Interesting time ahead for Federal climate policy
Dr. Rob Stavins will provide the opening keynote at this year’s Seeley Conference (registration is now open for the conference which will be held June 27-29 in Ithaca, NY). Below are comments he made yesterday in his Harvard University blog:
In just a few days, Senators John Kerry, Lindsey Graham, and Joe Lieberman will release their much-anticipated proposal for comprehensive climate and energy legislation – the best remaining shot at forging a bipartisan consensus on this issue in 2010. Their proposal has many strengths, but there’s an issue brewing that could undermine its effectiveness and drive up its costs. I wrote about this in a Boston Globe op-ed on Earth Day, April 22nd (the original version of which can be downloaded here).
Government officials from California, New England, New York, and other northeastern states are vociferously lobbying in Washington to retain their existing state and regional systems for reducing greenhouse gas emissions, even after a new federal system comes into force. That would be a mistake – and a potentially expensive one for residents of those states, who could wind up subsidizing the rest of the country. The Senate should do as the House did in its climate legislation: preempt state and regional climate policies. There’s no risk, because if Federal legislation is not enacted, preemption will not take effect.
The regional systems – including the Regional Greenhouse Gas Initiative (RGGI) in the Northeast and Assembly Bill 32 in California – seek to limit carbon dioxide emissions from power plants and other sources, mainly by making emissions more costly for firms and individuals. These systems were explicitly developed because the federal government was not moving fast enough.
But times have changed. Like the House climate legislation passed last June, the new Senate bill will feature at its heart an economy-wide carbon-pricing scheme to reduce carbon dioxide emissions, including a cap-and-trade system (under a different name) for the electricity and industrial sectors. (In a departure from the House version, it may have a carbon fee for transportation fuels.)

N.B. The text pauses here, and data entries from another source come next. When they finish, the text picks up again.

iMF217_v2 (mfondi/CDKL5_recombinant_production): Lysine biosynthesis
Organism: an organism or community that the file does not name
9 reactions and 11 genes.
The model file names no subsystems; reactions are grouped by the subsystem or pathway that their identifiers have in BiGG, VMH, KEGG or MetaCyc.

reaction | equation | compartment | EC | gene rule | PMID
rxn03012 | L-2-Amino-6-oxopimelate -> H2O + H+ + tetrahydrodipicolinate | cytosol | 3.5.99.- | spontaneous | -
rxn03031: Succinyl-CoA:2,3,4,5-tetrahydropyridine-2,6-dicarboxylate | H2O + Succinyl-CoA + tetrahydrodipicolinate <-> CoA + N-Succinyl-L-2-amino-6-oxopimelate | cytosol | 2.3.1.117 | PSHA_RS10075 or PSHA_RS00900 | -
rxn03087: N-Succinyl-L-2,6-diaminoheptanedioate:2-ocoglytarate | 2-Oxoglutarate + N-Succinyl-L-2,6-diaminopimelate <-> L-Glutamate + N-Succinyl-L-2-amino-6-oxopimelate | cytosol | 2.6.1.17 | PSHA_RS00975 or PSHA_RS16905 | -
rxn02929: 2,3,4,5-Tetrahydrodipicolinate:NADP+ oxidoreductase | NADP + tetrahydrodipicolinate <-> NADPH + H+ + Dihydrodipicolinate | cytosol | 1.3.1.26 | PSHA_RS06055 | -
rxn01973: N-Succinyl-LL-2,6-diaminoheptanedioate amidohydrolase | H2O + N-Succinyl-L-2,6-diaminopimelate <-> Succinate + LL-2,6-Diaminopimelate | cytosol | 3.5.1.18 | PSHA_RS06550 | -
rxn01974: LL-2,6-Diaminoheptanedioate 2-epimerase | LL-2,6-Diaminopimelate <-> meso-2,6-Diaminopimelate | cytosol | 5.1.1.7 | PSHA_RS00470 | -
rxn02011: UDP-N-acetylmuramoyl-L-alanyl-D-glutamate:meso-2,6- | ATP + meso-2,6-Diaminopimelate + UDP-N-acetylmuramoyl-L-alanyl-D-glutamate -> ADP + Phosphate + H+ + UDP-N-acetylmuramoyl-L-alanyl-D-gamma-glutamyl-meso-2-6-diaminopimelate | cytosol | 6.3.2.13 | PSHA_RS12355 | -
rxn03164: UDP-N-acetylmuramoyl-L-alanyl-D-glutamyl-meso-2,6- | ATP + Ala-Ala + UDP-N-acetylmuramoyl-L-alanyl-D-gamma-glutamyl-meso-2-6-diaminopimelate -> ADP + Phosphate + H+ + UDP-N-acetylmuramoyl-L-alanyl-D-glutamyl-6-carboxy-L-lysyl-D-alanyl- D-alanine | cytosol | 6.3.2.10, 6.3.2.15 | PSHA_RS12350 | -
rxn00313: meso-2,6-Diaminoheptanedioate carboxy-lyase | H+ + meso-2,6-Diaminopimelate -> CO2 + L-Lysine | cytosol | 4.1.1.20 | PSHA_RS00475 or PSHA_RS00895 | -

Genes: PSHA_RS12355, PSHA_RS12350, PSHA_RS00475, PSHA_RS00895, PSHA_RS00470, PSHA_RS06550, PSHA_RS10075, PSHA_RS00900, PSHA_RS06055, PSHA_RS00975, PSHA_RS16905
Cell wall biosynthesis in Campylobacter coli LMG 9853
Subsystem of AGORA2 Campylobacter coli LMG 9853, a genome-scale metabolic model of Campylobacter coli LMG 9853, version 2.01. It holds 25 reactions and 28 genes.

- CMP + 2 proton + Plasmenylethanolamine <=> 1-Alkenyl-2-acylglycerol + CDP-ethanolamine(1-) in the cytosol. R07384, encoded by mraY or CCO81_RS03365.
- Ethanolamine => Acetaldehyde + Ammonium in the cytosol. Ethanolamine ammonia-lyase (EC 4.3.1.7), encoded by purB or WP_002790190.1 or CCO81_RS04610 or CCO81_RS06235 or purB.
- Acetyl-CoA + D-Glucosamine 1-phosphate => N-Acetyl-D-glucosamine 1-phosphate + Coenzyme A + proton in the cytosol. glucosamine-1-phosphate N-acetyltransferase (EC 2.3.1.157), encoded by 887307.3.1551_5_4.peg.
- ATP + Ammonium + Undecaprenyl-diphospho-N-acetylmuramoyl-(N-acetylglucosamine)-L-alanyl-D-glutamyl-L-lysyl-D-alanyl-D-alanine => ADP + proton + hydrogenphosphate + Undecaprenyl-diphospho-N-acetylmuramoyl-(N-acetylglucosamine)-L-alanyl-D-glutaminyl-L-lysyl-D-alanyl-D-alanine in the cytosol. glutamine synthetase (uaaAgld) (EC 6.3.1.2), encoded by CCO81_RS03040.
- Glycerol 3-phosphate + fa6coa,Iso-C16:0 CoA Isohexadecanoyl-CoA <=> 1-hexadecanoyl-sn-glycerol 3-phosphate + Coenzyme A in the cytosol. Hexadecanoyl(palmitoyl)-glycerol-3-phosphate O-acyltransferase, encoded by plsY or (CCO81_RS06925 and CCO81_RS06785).
- D-Glucosamine 1-phosphate <=> D-Glucosamine 6-phosphate in the cytosol. phosphoglucosamine mutase (EC 5.4.2.10), encoded by 887307.3.310_3.peg or 887307.3.820_3.peg.
- Glycerol 3-phosphate + Stearoyl-CoA (n-C18:0CoA) => 1-octadecanoyl-sn-glycerol 3-phosphate + Coenzyme A in the cytosol. Stearoyl-glycerol-3-phosphate O-acyltransferase, encoded by plsY or (CCO81_RS06925 and CCO81_RS06785).
- Glycerol 3-phosphate + Tetradecanoyl-CoA (n-C14:0CoA) <=> 1-tetradecanoyl-sn-glycerol 3-phosphate + Coenzyme A in the cytosol. Tetradecanoyl-CoA(myristoyl)-glycerol-3-phosphate O-acyltransferase, encoded by plsY or (CCO81_RS06925 and CCO81_RS06785).
- dTDP-4-dehydro-6-deoxy-alpha-D-glucose(2-) => dTDP-4-dehydro-6-deoxy-L-mannose(2-) in the cytosol. DTDP-4-Dehydrorhamnose 3, 5-Epimerase (EC 5.1.3.13), no gene assigned.
- proton + Nicotinamide adenine dinucleotide phosphate - reduced + UDP-N-acetyl-3-O-(1-carboxyvinyl)-D-glucosamine => Nicotinamide adenine dinucleotide phosphate + UDP-N-acetylmuramate in the cytosol. UDP-N-acetylenolpyruvoylglucosamine reductase (EC 1.1.1.158), encoded by CCO81_RS05870 or FOC43_RS07065.
- L-alanine + ATP + UDP-N-acetylmuramate => ADP + proton + hydrogenphosphate + UDP-N-acetylmuramoyl-L-alanine in the cytosol. UDP-N-acetylmuramoyl-L-alanine synthetase (EC 6.3.2.8), encoded by CCO81_RS05495.
- ATP + D-Glutamate + UDP-N-acetylmuramoyl-L-alanine => ADP + proton + hydrogenphosphate + UDP-N-acetylmuramoyl-L-alanyl-D-glutamate in the cytosol. UDP-N-acetylmuramoyl-L-alanyl-D-glutamate synthetase (EC 6.3.2.9), encoded by WP_002778428.1 or CCO81_RS03360.
- ATP + L-lysine + UDP-N-acetylmuramoyl-L-alanyl-D-glutamate <=> ADP + proton + hydrogenphosphate + UDP-N-acetylmuramoyl-L-alanyl-alpha-D-glutamyl-L-lysine in the cytosol. UDP-N-acetylmuramoyl-L-alanyl-D-glutamate:L-lysine ligase, encoded by CCO81_RS04120 or FOC43_RS01605.
- meso-2,6-Diaminoheptanedioate + ATP + UDP-N-acetylmuramoyl-L-alanyl-D-glutamate => ADP + proton + hydrogenphosphate + UDP-N-acetylmuramoyl-L-alanyl-D-gamma-glutamyl-meso-2,6-diaminopimelate in the cytosol. UDP-N-acetylmuramoyl-L-alanyl-D-glutamyl-meso-2,6-diaminopimelate synthetase (EC 6.3.2.13), encoded by WP_002783046.1 or CCO81_RS07485.
- D-Alanyl-D-alanine + ATP + UDP-N-acetylmuramoyl-L-alanyl-D-gamma-glutamyl-meso-2,6-diaminopimelate => ADP + proton + hydrogenphosphate + UDP-N-acetylmuramoyl-L-alanyl-D-glutamyl-meso-2,6-diaminopimeloyl-D-alanyl-D-alanine in the cytosol. UDP-N-acetylmuramoyl-L-alanyl-D-glutamyl-meso-2,6-diaminopimeloyl-D-alanyl-D-alanine synthetase (EC 6.3.2.15), no gene assigned.
- Undecaprenyl phosphate + UDP-N-acetylmuramoyl-L-alanyl-D-glutamyl-meso-2,6-diaminopimeloyl-D-alanyl-D-alanine => Undecaprenyl-diphospho-N-acetylmuramoyl-L-alanyl-D-glutamyl-meso-2,6-diaminopimeloyl-D-alanyl-D-alanine + UMP in the cytosol. phospho-N-acetylmuramoyl-pentapeptide-transferase (meso-2,6-diaminopimelate) (EC 2.7.8.13), encoded by CCO81_RS03365 or mraY.
- UDP-N-acetyl-alpha-D-glucosamine(2-) + Undecaprenyl-diphospho-N-acetylmuramoyl-L-alanyl-D-glutamyl-meso-2,6-diaminopimeloyl-D-alanyl-D-alanine => proton + Undecaprenyl-diphospho-N-acetylmuramoyl-(N-acetylglucosamine)-L-ala-D-glu-meso-2,6-diaminopimeloyl-D-ala-D-ala + UDP in the cytosol. UDP-N-acetylglucosamine-N-acetylmuramyl-(pentapeptide)pyrophosphoryl-undecaprenol N-acetylglucosamine transferase (EC 2.4.1.227), encoded by murG or CCO81_RS05575.
- ATP + Ammonium + Undecaprenyl-diphospho-N-acetylmuramoyl-(N-acetylglucosamine)-L-ala-D-glu-meso-2,6-diaminopimeloyl-D-ala-D-ala => ADP + proton + hydrogenphosphate + Undecaprenyl-diphospho-N-acetylmuramoyl-(N-acetylglucosamine)-L-alanyl-D-glutaminyl-meso-2,6-diaminopimeloyl-D-alanyl-D-alanine in the cytosol. glutamine synthetase (uaagmda) (EC 6.3.1.2), encoded by CCO81_RS03040.
- Peptidoglycan polymer (n-1 subunits) + proton + Undecaprenyl-diphospho-N-acetylmuramoyl-(N-acetylglucosamine)-L-ala-D-glu-meso-2,6-diaminopimeloyl-D-ala-D-ala => Peptidoglycan polymer (n subunits) + Carbon dioxide + Undecaprenyl diphosphate in the cytosol. Peptidoglycan subunit synthesis, encoded by CCO81_RS07840.
- Water + Undecaprenyl diphosphate => proton + hydrogenphosphate + Undecaprenyl phosphate in the cytosol. undecaprenyl-diphosphatase (EC 3.6.1.27), encoded by CCO81_RS02715.
- UDP-N-acetylmuramoyl-L-alanyl-gamma-D-glutamyl-L-lysyl-D-alanyl-D-alanine + Undecaprenyl phosphate => Undecaprenyl-diphospho-N-acetylmuramoyl-L-alanyl-gamma-D-glutamyl-L-lysyl-D-alanyl-D-alanine + UMP in the cytosol. phospho-N-acetylmuramoyl-pentapeptide-transferase (gamma-glutamate) (EC 2.7.8.13), encoded by CCO81_RS03365 or mraY.
- Undecaprenyl-diphospho-N-acetylmuramoyl-L-alanyl-gamma-D-glutamyl-L-lysyl-D-alanyl-D-alanine + UDP-N-acetyl-alpha-D-glucosamine(2-) => proton + Undecaprenyl-diphospho-N-acetylmuramoyl-(N-acetylglucosamine)-L-alanyl-gamma-D-glutamyl-L-lysyl-D-alanyl-D-alanine + UDP in the cytosol. UDP-N-acetylglucosamine-N-acetylmuramyl-(pentapeptide)pyrophosphoryl-undecaprenol N-acetylglucosamine transferase (EC 2.4.1.227), encoded by CCO81_RS05575 or murG.
- ATP + Ammonium + Undecaprenyl-diphospho-N-acetylmuramoyl-(N-acetylglucosamine)-L-alanyl-gamma-D-glutamyl-L-lysyl-D-alanyl-D-alanine => ADP + proton + hydrogenphosphate + Undecaprenyl-diphospho-N-acetylmuramoyl-(N-acetylglucosamine)-L-alanyl-D-isoglutaminyl-L-lysyl-D-alanyl-D-alanine in the cytosol. glutamine synthetase (uaaGgla) (EC 6.3.1.2), encoded by CCO81_RS03040.
- Farnesyl diphosphate + 8 Isopentenyl diphosphate => 8 Diphosphate + Undecaprenyl diphosphate in the cytosol. Undecaprenyl diphosphate synthase (EC 2.5.1.31), encoded by CCO81_RS00885.
- 2-Octaprenyl-6-methoxy-1,4-benzoquinone + S-Adenosyl-L-methionine => 2-Octaprenyl-3-methyl-6-methoxy-1,4-benzoquinone + S-Adenosyl-L-homocysteine + proton in the cytosol. URFGTT (EC 2.1.1.-), encoded by 887307.3.347_13.peg.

Though the Congress has a history of allowing states to act more aggressively on environmental protection, this tradition makes no sense when it comes to climate change policy. For other, localized environmental problems, California or Massachusetts may wish to incur the costs of achieving cleaner air or water within their borders than required by a national threshold. But with climate change, it is impossible for regions, states, or localities to achieve greater protection for their jurisdictions through more ambitious actions.
This is because of the nature of the climate change problem. Greenhouse gases, including carbon dioxide, uniformly mix in the atmosphere – a unit of carbon dioxide emitted in California contributes just as much to the problem as carbon dioxide emitted in Tennessee. The overall magnitude of damages – and their location – are completely unaffected by the location of emissions. This means that for any individual jurisdiction, the benefits of action will inevitably be less than the costs. (This is the same reason why U.S. federal action on climate change should occur at the same time as other countries take actions to reduce their emissions).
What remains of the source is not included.